premigratory neural crest
Danio rerio, Alliance of Genome Resources curated wild-type expression

Premigratory neural crest population that develops from the neural plate border. The cells of this group will undergo epithelial to mesenchymal transition and delaminate to produce the migratory neural crest.

Identifier: ZFA:0007083
Parent terms: is a neural crest
Child terms with annotated genes: premigratory neural crest cell (4); premigratory cranial neural crest (2); premigratory trunk neural crest (2)
Aspect: zebrafish anatomy

Genes expressed here (8):
- bmp5 (bone morphogenetic protein 5): (Segmentation:14-19 somites, RNA in situ) PMID:27790787
- ets1 (ETS proto-oncogene 1, transcription factor): (Segmentation:1-4 somites, RNA in situ) PMID:30513303
- fli1 (Fli-1 proto-oncogene, ETS transcription factor): (Segmentation:1-4 somites, RNA in situ) PMID:30513303
- foxd3 (forkhead box D3): (Segmentation:5-9 somites, RNA in situ) PMID:26459057; (Segmentation:10-13 somites, RNA in situ) PMID:34389276
- pax3a (paired box 3a): (Segmentation:5-9 somites, RNA in situ) PMID:26459057
- sox10 (SRY-box transcription factor 10): (Segmentation:5-9 somites, RNA in situ) PMID:26459057
- sox9b (SRY-box transcription factor 9b): (Segmentation:1-4 somites, RNA in situ) PMID:30513303
- tfec (transcription factor EC): (Pharyngula:Prim-5, RNA in situ) PMID:33439865

Further genes annotated to more specific terms (3):
- cdh1 (cadherin 1, type 1, E-cadherin (epithelial))
- crestin (crestin)
- gbx2 (gastrulation brain homeobox 2)
AC107373.3, CHRNA2, PBK, LOC100130612, ZNF395, ENSG00000289853, AC010857.1, KAT6A, AC120036.5, UBE2V2, RNA5SP531, LYN, NSMAF, SGK3, MCMDC2, ENSG00000245910, MSC, MSC-AS1, AC111149.1, ZBTB10, ZFAND1, CHMP4C, COX6B1P6, MTDH, AP002982.2,
NIPAL2, AC016877.3, RNF19A, UBR5, ENSG00000253320, SLC25A32, DCAF13, MTBP, MRPL13, TBC1D31, ZNF572, MIR1204, RNVU1-32, MIR1207, ENSG00000243402, CCN4, ENSG00000289741, PTP4A3, PSCA, LY6K, RN7SL592P, SPATA6L, LURAP1L, TTC39B, HAUS6,
CAAP1, ENSG00000223421, APTX, DNAJA1, CHMP5, TRBV25OR9-2, UBAP2, ENSG00000288949, DCAF12, IL11RA, FANCG, OR2AM1P, GRHPR, ENSG00000291061, LOC124906869, ENSG00000233933, RPS20P25, UBQLN1-AS1, NAA35, ENSG00000288903, SPTLC1, FAM120AOS, PTPDC1, PTCH1, AL354861.3,
AL590705.1, ENSG00000254483, SUGT1P4-STRA6LP, FSD1L, RAD23B, RNU6-996P, ECPAS, PTGR1, RNU6-1013P, UGCG, RAB14, AL359636.1, ZBTB6, SCAI, LRSAM1, LCN2, URM1, AL353803.4, NTMT1, FNBP1, NCS1, SETX, GTF3C4, DDX31, ENSG00000204011,
UBAC1, ABCA2, SAPCD2, MAN1B1, MAN1B1-DT, EXD3, PLCXD1, CD99P1, MIR6089, LINC03112, CD99, ENSG00000228459, SHROOM2, TCEANC, REPS2, SMS, GK, PRRG1, ENSG00000250349, ENSG00000289570, MAOA, KDM6A, CDK16, FTSJ1, PRAF2,
HUWE1, TSR2, AL356317.2, PIN4, PABPC5-AS1, CSTF2, GLA, HNRNPH2, ENSG00000288597, SLC25A53, COL4A6, COL4A5, AMMECR1, TRPC5, RTL4, DOCK11, NKRF, ENSG00000289864, RHOXF1P1, AIFM1, AL139234.1, ENOX2, ENSG00000228450, MAP7D3, VGLL1,
EOLA2, EOLA2-DT, MTM1, MIR3202-1, MIR3202-2, CMC4, ISG15, AL162741.1, SCNN1D, ACAP3, SSU72, SSU72-AS1, TTC34, LRRC47, NPHP4, ESPN, ZBTB48, LNCTAM34A, MIR34AHG, SPSB1, AL928921.1, AL139424.3, MAD2L2, MIR4632, ENSG00000224459,
NBPF1, ENSG00000186301, RNU1-2, ENSG00000280222, SLC66A1, AKR7A2, ENSG00000226396, LOC124903871, HP1BP3, E2F2, GALE, HMGCL, GRHL3, ENSG00000232298, PDIK1L, SESN2, TRNAU1AP, ENSG00000229388, SRSF4, LAPTM5, ENSG00000284543, COL16A1, KHDRBS1, KPNA6, NHSL3,
S100PBP, YARS1, ENSG00000278997, TMEM35B, ENSG00000284773, CLSPN, TRAPPC3, GNL2, AL513220.1, UTP11, PABPC4, EXO5, ENSG00000238287, RNA5SP45, ZMYND12, PPCS, YBX1, ENSG00000285728, CDC20, CDC20-DT, MED8, SZT2, PTPRF, RNF220, CCDC17,
PIK3R3, FAAH, ENSG00000225762, FOXD2, FAF1, ORC1, PRPF38A, MAGOH, MAGOH-DT, YIPF1, ACOT11, DHCR24, AC096536.2, MIR4422HG, PRKAA2, OMA1, HSD52, ENSG00000238242, MIER1, SLC35D1, RNU6-387P, SERBP1, ZZZ3, TTLL7, SPATA1,
GNG5, RN7SL653P, TGFBR3, ENSG00000289544, DR1, ENSG00000223745, RPL21P26, CNN3, ENSG00000228504, DPYD, PLPPR4, AGL, ENSG00000288826, SLC30A7, VAV3, EEIG2, GNAI3, ENSG00000290117, AMPD2, ENSG00000228420, ENSG00000234020, TMIGD3, PHTF1, SLC22A15, CD58,
AL592494.1, ENSG00000233586, AC246785.3, RNVU1-2A, AC245014.1, ITGA10, RNVU1-6, ENSG00000233396, AC239799.2, PRKAB2, AC242426.2, CCT8P1, H2AC21, VPS45, ENSG00000285184, RNU2-17P, TARS2, RPS27AP6, C2CD4D, S100A11, MIR8083, LOC101928059, JTB, JTB-DT, ARHGEF2-AS1,
LOC105371729, ENSG00000289593, HDGF, RPS10P8, ACKR1, SNHG28, LOC124904434, DCAF8-DT, DUSP12, RGS5-AS1, AL356441.1, ALDH9A1, ENSG00000224358, FMO9P, AL031726.2, SCYL3, PRRC2C, VAMP4, RC3H1, RC3H1-DT, RABGAP1L-DT, RABGAP1L-AS1, RALGPS2, ENSG00000273062, FAM20B,
FAM163A, GLUL, RGS16, NCF2, RGL1, ARPC5, TSEN15, EDEM3, IVNS1ABP, HMCN1, ZBTB41, ENSG00000290127, ENSG00000286600, NAV1, SHISA4, ELF3, ENSG00000234678, AL691482.3, UBE2T, SNRPE, RBBP5, RPL17P8, AC244034.2, DYRK3, DYRK3-AS1,
FCMR, CD46, AC092810.3, HSD11B1, IRF6, ENSG00000289700, LINC02608, PPP2R5A, ANGEL2, CENPF, TGFB2, ENSG00000232480, RAB3GAP2, DNAH14, ENSG00000224834, ENSG00000224566, RNF187, ENSG00000279306, RNA5S17, LINC01682, TTC13, ARV1, EGLN1, DISC1, KCNK1,
ENSG00000289305, RBM34, ENSG00000289114, GPR137B, LGALS8-AS1, AL590490.1, FH, ENSG00000226750, ZBTB18, RNU6-947P, DRC8, KIF26B, DIP2C-AS2, DIP2C-AS1, GTPBP4, AL359878.1, ENSG00000289882, AC022535.1, TASOR2, FBH1, ENSG00000232807, PFKFB3-AS1, LINC02649, LINC02642, CELF2,
LOC105376412, CDC123, PHYH, BEND7, PRPF18, NSUN6, DNAJC1, COMMD3, COMMD3-BMI1, ENSG00000277563, ENSG00000288874, ENSG00000289874, MAP3K8, DDX10P1, ENSG00000289412, ENSG00000233825, AL353600.1, RNU6-1167P, PCAT5, ERCC6, TFAM, RTKN2, ADO, NRBF2, JMJD1C-AS1,
DNAJC12, CCAR1, DDX21, TACR2, ECD, FAM149B1, ENSG00000227540, SYNPO2L, VCL, LINC00856, PPIF, GHITM, RGR, LDB3, MINPP1, ENSG00000286445, LIPA, IFIT2, AL365434.1, AL358613.2, PLCE1-AS2, CC2D2B, PIK3AP1, LOC112268065, ARHGAP19,
ARHGAP19-SLIT1, FRAT2, ENSG00000225850, AVPI1, NDUFB8, ENSG00000255339, ENSG00000288844, NFKB2, LINC01435, MXI1, NHLRC2, DCLRE1A, RN7SL384P, SLC18A2-AS1, EIF3A, ENSG00000289126, PRDX3, BUB3, ENSG00000288757, AL731577.2, ENSG00000289280, BCCIP, UROS, AL589787.2, INSYN2A,
MGMT, C10orf143, BNIP3, JAKMIP3, DEAF1, TOLLIP, TOLLIP-DT, MOB2, COX6CP18, SLC67A1, NAP1L4, STIM1-AS1, AC090587.2, OR51T1, FHIP1B, CNGA4, CCKBR, LOC101928008, RNU6ATAC33P, IRAG1, CTR9, GALNT18, TEAD1, AC013549.3, SERGEF,
HPS5, TSG101, ENSG00000289499, UEVLD, PRMT3, FANCF, DNAJC24, DCDC1, COMMD9, ENSG00000279004, HSD17B12, ENSG00000246250, RPL7AP79, TP53I11, ATG13, F2, CKAP5, LRP4-AS1, LINC02735, FAM111B, ENSG00000289635, DTX4, ZP1, TMEM109, TMEM109-DT,
TKFC, DDB1, EEF1G, ENSG00000289562, ZBTB3, ENSG00000270269, SF1, ENSG00000269038, POLA2, ENSG00000285816, AP000944.6, ENSG00000289883, TALAM1, SCYL1, EHBP1L1, ENSG00000289339, CFL1, YIF1A, RIN1, PELI3, NDUFV1, NDUFV1-DT, IGHMBP2, MRPL21, AP003071.1,
ENSG00000260877, STARD10, ARHGEF17-AS1, C2CD3, PPME1, LIPT2, LIPT2-AS1, SPCS2, XRRA1, SERPINH1, ENSG00000255280, HIKESHI, RAB38, FAT3, PANX1, AP000943.1, ENSG00000255666, CEP57, CCDC82, MMP1, MIR4693, CASP4LP, ENSG00000289383, AASDHPPT, KBTBD3,
C11orf65, MIR4491, LAYN, C11orf52, ZBTB16, PAFAH1B2, TAGLN, ENSG00000289124, ARHGEF12, LINC02873, THYN1, ENSG00000271500, ENSG00000256030, AC005906.3, ENSG00000256913, USP5, LPCAT3, SLC2A3, TMEM52B, STYK1, BORCS5, LOH12CR2, GPRC5D-AS1, RNU6-251P, DERA,
ENSG00000255892, ENSG00000257062, ENSG00000290524, RECQL, GOLT1B, SPX, LINC02909, RASSF8-AS1, AC022509.4, FAR2, ERGIC2, ETFBKMT, ENSG00000256372, ENSG00000257680, ARID2, AC009464.1, DDX23, WNT1, PRKAG1, SPATS2, ACVR1B, KRT4, MYG1, MYG1-AS1, ATF7,
ATF7-NPFF, HOXC5, MIR3198-2, HNRNPA1, OR10P1, AC025162.2, ERBB3, ANKRD52, STAT6, R3HDM2, LOC124902947, TSFM, ATP23, USP15, MIR6125, LEMD3, LOC124902953, LLPH, LLPH-DT, TMBIM4, ENSG00000228144, CAND1, ENSG00000256678, ENSG00000289595, MDM2,
LINC02882, ATXN7L3B, METTL25, CCDC59, ENSG00000257725, AC084365.1, LINC02412, ENSG00000257512, SOCS2, SOCS2-AS1, SLC9A7P1, LOC101928937, ARL1, GNPTAB, PMCH, ENSG00000281344, TDG, ENSG00000288744, NFYB, IFT81, PHETA1, LINC02356, TMEM116, TRAFD1, RN7SKP216,
ENSG00000255830, MED13L, RFC5, WSB2, C12orf43, P2RX7, SETD1B, LINC01089, BCL7A, DIABLO, AC026333.3, VPS37B, MPHOSPH9, MTRFR, GTF2H3, EIF2B1, AACS, AC138466.3, AC138466.1, LINC02361, RNU4ATAC12P, AL355001.1, AL355001.2, CDK8, RNY1P1,
MTIF3, ENSG00000289827, ENSG00000225039, STARD13, AL627232.1, ALG5, UFM1, LINC00571, ENSG00000229473, ENSG00000237585, AL138963.1, LINC01198, RNY3P2, SPRYD7, RNASEH2B, NEK3, ENSG00000237092, BORA, MZT1, DIS3, PIBF1, ENSG00000284809, KCTD12, SCEL, MIR17HG,
ENSG00000289204, ENSG00000289878, PCCA, ENSG00000274605, GGACT, BIVM, AL161431.1, AL163541.1, COL4A2, COL4A1, CARS2, ARHGEF7-AS2, LAMP1, PIP4P1, ANG, NDRG2, TRAV21, TRD-AS1, TRDJ2, TRDV3, RBM23, ENSG00000237054, PRMT5, PRMT5-DT, AL132855.1,
DCAF11, NFATC4, LINC02293, AL135878.1, AL352984.1, AL161851.2, SPTSSA, SRP54, MIPOL1, LINC00517, GEMIN2, RPS29, NEMF, RN7SL3, ENSG00000243038, SOS2, L2HGDH, SAV1, ENSG00000289866, ATG14, AL139021.1, MNAT1, TRMT5, SLC38A6, HIF1A,
ENSG00000258777, RHOJ, MIR5694, ARG2, ZFYVE26, SUSD6, SRSF5, AC004817.5, SIPA1L1, ENSG00000258813, AC005280.2, ENSG00000285006, ACOT6, LTBP2, ENSG00000259687, ANGEL1, ENSG00000288762, SNW1, SLIRP-OT1, TSHR, RPL17P3, ZC3H14, CALM1, GPR68, AL135818.1,
CCDC88C, CCDC88C-DT, LINC02833, SYNE3-AS1, CYP46A1, MIR487A, ENSG00000259161, ENSG00000270705, AL161669.3, ZFYVE21, XRCC3, VESTAR, IGHV3-29, IGHV3-32, IGHVIII-38-1, ENSG00000258628, NIPA2, SLC12A6, LINC01852, RASGRP1, ENSG00000175779, FSIP1, LOC105370941, BMF, ENSG00000259405,
LOC105370791, JMJD7-PLA2G4B, JMJD7, AC020659.2, SNAP23, CCNDBP1, AC068724.1, LOC124903478, ENSG00000262560, BLOC1S6, ENSG00000260170, RPL32P30, AP4E1, MYO5C, ARPP19, ONECUT1, PIGB, PIGBOS1, PRTG, ENSG00000289948, CIAO2A, SNORA24B, MAP2K1, C15orf61, ENSG00000260007,
ENSG00000259265, AC027237.4, LRRC49, PKM, ENSG00000259259, NEO1, RPP25, MAN2C1, ENSG00000260274, AC105137.2, AC105020.1, FBXO22, NRG4, IDH3A, ENSG00000259562, RASGRF1, ENSG00000288592, RNU6-380P, IL16, CPEB1, ENSG00000260608, SH3GL3, AKAP13, AC021739.2, MIR548AP,
MRPS11, MRPL46, DET1, ENSG00000173867, FANCI, MIR9-3HG, ENSG00000288991, ENSG00000257060, LINC00924, AC026523.1, ENSG00000287321, ENSG00000251209, TTC23, LRRC28, ALDH1A3, AC019254.2, OR4F6, RAB40C, STUB1, STUB1-DT, ANTKMT, LMF1, SSTR5, SSTR5-AS1, UBE2I,
AC120498.9, CLCN7, NDUFB10, TEDC2-AS1, HCFC1R1, THOC6, ZNF213, ZNF213-AS1, TRAP1, PAM16, AC023830.2, DNAAF8, ANKS3, ZNF500, ENSG00000140650, TMEM186, HAPSTR1, SOCS1, SNX29, AC010333.3, AC136443.3, MIR3179-1, NDE1, LDAF1, ZP2,
CRYM, AC005632.3, RRN3P1, COG7, LOC124903667, CCNYL7, GGA2, UBFD1, EARS2, NSMCE1, KATNIP, GTF3C1, RNY1P10, MAZ, ZNF48, ZNF771, SEPHS2, ENSG00000260678, ENSG00000261680, BCL7C, VKORC1, ENSG00000255439, DNAJA2, DNAJA2-DT, SIAH1,
LOC105371240, AC007608.2, ENSG00000278909, LOC102723323, MPHOSPH10P1, ENSG00000261804, RBL2, AC092140.1, BBS2, CFAP69P1, GINS3, AC009118.2, CMTM4, NAE1, B3GNT9, PLEKHG4, AC027682.6, SNTB2, ENSG00000260914, NOB1, COG4, SF3B3, TLE7, PHLPP2, AC009097.4,
AP1G1, WDR59, ZNRF1, ADAT1, CNTNAP4, WWOX, AC027279.1, LINC01228, GCSH, ENSG00000260643, ENSG00000284512, PKD1L2, ENSG00000289733, HSD17B2, ZCCHC14, ENSG00000260443, ZC3H18, ENSG00000289151, SNAI3, ACSF3, SPIRE2, DBNDD1, TIMM22, MYO1C, INPP5K,
PITPNA, WDR81, MIR22HG, SGSM2, CTNS, SHPK, ENSG00000262304, ANKFY1, ARRB2, PLD2, SPAG7, AC004771.4, C1QBP, ELP5, CTDNEP1, CHRNB1, EIF4A1, ENSG00000264772, SNORA48, NDEL1, AC005695.3, MYH2, AC002347.1, TTC19, ZSWIM7,
MED9, TOM1L2, SHMT1, LOC102724624, ENSG00000266009, TMEM11, TMEM11-DT, RPL34P31, PYY2, POLDIP2, VMA12, ENSG00000258924, SUPT6H, SDF2, TLCD1, NSRP1, AC104984.2, hsa-mir-423, MIR423, MIR3184, AC005562.1, ENSG00000248121, ENSG00000290395, LRRC37B, LNCMB1,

-- -- --

■ How to complete this task: Write out the records exactly, starting at the first line and stopping after the line that contains "- fli1 (Fli-1".

■ Task response:
premigratory neural crest
Danio rerio, Alliance of Genome Resources curated wild-type expression

Premigratory neural crest population that develops from the neural plate border. The cells of this group will undergo epithelial to mesenchymal transition and delaminate to produce the migratory neural crest.

Identifier: ZFA:0007083
Parent terms: is a neural crest
Child terms with annotated genes: premigratory neural crest cell (4); premigratory cranial neural crest (2); premigratory trunk neural crest (2)
Aspect: zebrafish anatomy

Genes expressed here (8):
- bmp5 (bone morphogenetic protein 5): (Segmentation:14-19 somites, RNA in situ) PMID:27790787
- ets1 (ETS proto-oncogene 1, transcription factor): (Segmentation:1-4 somites, RNA in situ) PMID:30513303
- fli1 (Fli-1 proto-oncogene, ETS transcription factor): (Segmentation:1-4 somites, RNA in situ) PMID:30513303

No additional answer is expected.